Par une ironie du hasard, alors même que l’opéra de Francfort préparait la première espérée croustillante d’une commande avant-gardiste à John Cage, un incendie se déclarait dans ses locaux, créant d’abord un vent de panique, avant qu’on transportât vers la voisine Schauspielhaus tout le nécessaire de la représentation d’Europeras 1&2. De longue date préoccupé par le hasard, Cage s’en est peut-être réjoui, qui sait, lui qui, encore une fois à soixante-quinze ans, remettait sa nouvelle œuvre entre les mains de l’indéterminé.

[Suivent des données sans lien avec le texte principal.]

ETFB (electron transfer flavoprotein subunit beta)
Homo sapiens, PhosphoSitePlus regulatory sites

Protein type: Mitochondrial; Oxidoreductase
UniProt: P38117

Modified sites with a known effect (4):
- K200 dimethylation: ATLPNIMkAKKKKIE | domain ETF | function: enzymatic activity, inhibited | note: inhibitory effect on the transfer of electrons | PMID 25416781
- K200 trimethylation: ATLPNIMkAKKKKIE | domain ETF | function: enzymatic activity, inhibited | note: inhibitory effect on the transfer of electrons | PMID 25416781
- K203 dimethylation: PNIMKAKkKKIEVIK | domain ETF | function: enzymatic activity, inhibited | note: inhibitory effect on the transfer of electrons | PMID 25416781
- K203 trimethylation: PNIMKAKkKKIEVIK | domain ETF | function: enzymatic activity, inhibited | note: inhibitory effect on the transfer of electrons | PMID 25416781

« Depuis deux cents ans, les Européens exportent leurs opéras en Amérique ; aujourd’hui je les leur renvoie ! », affirmait-il pour présenter ses Europeras, cinq pièces regroupées en trois unités, présentées à Francfort (1&2, 1987), à Paris et Zurich (3&4, 1991), puis à New York durant l’été qui précéda son décès (5, 1992). À la fin du parcours, Europeras témoigne de sa volonté d’inscrire ses expérimentations dans le champ théâtral tout en éclatant les codes de la scène. Car pour Cage le théâtre fut toujours un laboratoire expérimental à investir du happening. Cette notion de performance semble refléter un rapport ambigu avec le monde comme avec la scène, avec l’art en général, pas seulement la musique. Dès 1952 avait surgi Untitled event, avec la complicité du pianiste David Tudor et du danseur Merce Cunningham. Un peu plus tard, le public découvrait 4′33″, le même pianiste signalant les trois parties de cette pièce silencieuse – en réalité, il s’agissait de faire entendre tous les bruits autour d’un silence de convention – en actionnant le couvercle du clavier. Déjà s’y trouvait questionné le rapport entre public et scène. Pousser le théâtre hors de ses conventions revient à pousser l’art dans la réalité, dans l’espoir que l’expérience artistique non codifiée conduirait à une libération du regard et de l’écoute. Pour ce faire, l’aléatoire est son allié, bien sûr. En tant que compositeur, sa démarche absorbe le théâtre comme ouverture sur la nature ; il les associe dans une pensée fondée sur l’appréhension de la vie sans les artifices de la représentation, directement héritée des transcendantalistes américains – Ralph Waldo Emerson (1803-1882), Frederic Henry Hedge (1805-1890), Samuel Gray Ward (1817-1907), [lire notre critique du CD Ivan Ilić], etc.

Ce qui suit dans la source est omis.